Required action :: When the line containing "- OSBPL10 (oxysterol" appears in the data below, begin copying there and stop only after the line containing "Complexes and other".

Stored data ::
= Beginning of Section =

Organism: Homo sapiens
Source: Gene Ontology annotations
Aspect: cellular component
Evidence codes: EXP inferred from experiment; IDA direct assay; IEA electronic annotation

Genes annotated directly (7):
- OSBPL10 (oxysterol binding protein like 10): is active in, IDA PMID:36853333 | located in, IDA PMID:36853333; IEA
- OSBPL11 (oxysterol binding protein like 11): is active in, IDA PMID:39106189 | located in, IEA
- OSBP (oxysterol binding protein): is active in, EXP PMID:24209621
- VAPB (VAMP associated protein B and C): is active in, IDA PMID:36853333
- OSBPL9 (oxysterol binding protein like 9): is active in, IDA PMID:36853333; IDA PMID:39106189 | located in, IDA PMID:36853333; IEA
- VAPA (VAMP associated protein A): is active in, IDA PMID:34688657; IDA PMID:39106189
- CERT1 (ceramide transporter 1): is active in, IDA PMID:15596449; IDA PMID:17392267; IDA PMID:39106189

Complexes and other annotated entities (1):
- OSBPL9 (oxysterol binding protein like 9): is active in, IDA PMID:36853333; IDA PMID:39106189 | located in, IDA PMID:36853333; IEA

GO term: endoplasmic reticulum-trans-Golgi network membrane contact site
An organelle membrane contact site between the endoplasmic reticulum (ER) membrane and the trans-Golgi network (TGN) membrane.
Identifier: GO:0160258
Parent terms: is a organelle membrane contact site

= End of Section =

Exercise solution ::
- OSBPL10 (oxysterol binding protein like 10): is active in, IDA PMID:36853333 | located in, IDA PMID:36853333; IEA
- OSBPL11 (oxysterol binding protein like 11): is active in, IDA PMID:39106189 | located in, IEA
- OSBP (oxysterol binding protein): is active in, EXP PMID:24209621
- VAPB (VAMP associated protein B and C): is active in, IDA PMID:36853333
- OSBPL9 (oxysterol binding protein like 9): is active in, IDA PMID:36853333; IDA PMID:39106189 | located in, IDA PMID:36853333; IEA
- VAPA (VAMP associated protein A): is active in, IDA PMID:34688657; IDA PMID:39106189
- CERT1 (ceramide transporter 1): is active in, IDA PMID:15596449; IDA PMID:17392267; IDA PMID:39106189

Complexes and other annotated entities (1):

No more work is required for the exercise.